** Input data follows **

double-strand break repair via single-strand annealing
Danio rerio, ZFIN single-gene phenotypes, by affected structure or process

Repair of a DSB made between two repeated sequences oriented in the same direction occurs primarily by the single strand annealing pathway. The ends of the break are processed by a 5' to 3' exonuclease, exposing complementary single-strand regions of the direct repeats that can anneal, resulting in a deletion of the unique DNA between the direct repeats.

Identifier: GO:0045002
Parent terms: is a double-strand break repair
Aspect: biological process

Genes whose perturbation gives this phenotype (3):
- lig4 (DNA ligase 4): (decreased frequency) WT + MO1-lig4 ZDB-PUB-121010-28
- rad52 (RAD52 homolog, DNA repair protein): (decreased frequency) WT + MO1-rad52 ZDB-PUB-121010-28
- tp53 (tumor protein p53): (decreased frequency) WT + MO6-tp53 ZDB-PUB-150224-18; (increased frequency) tp53<zdf1/zdf1> ZDB-PUB-150224-18; (increased frequency) WT + MO4-tp53 ZDB-PUB-150224-18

** End of Input data **

- **Exercise brief**: In the records above, find each line with the word "annealing" and copy it out.

- **Response to this exercise**:
double-strand break repair via single-strand annealing
Repair of a DSB made between two repeated sequences oriented in the same direction occurs primarily by the single strand annealing pathway. The ends of the break are processed by a 5' to 3' exonuclease, exposing complementary single-strand regions of the direct repeats that can anneal, resulting in a deletion of the unique DNA between the direct repeats.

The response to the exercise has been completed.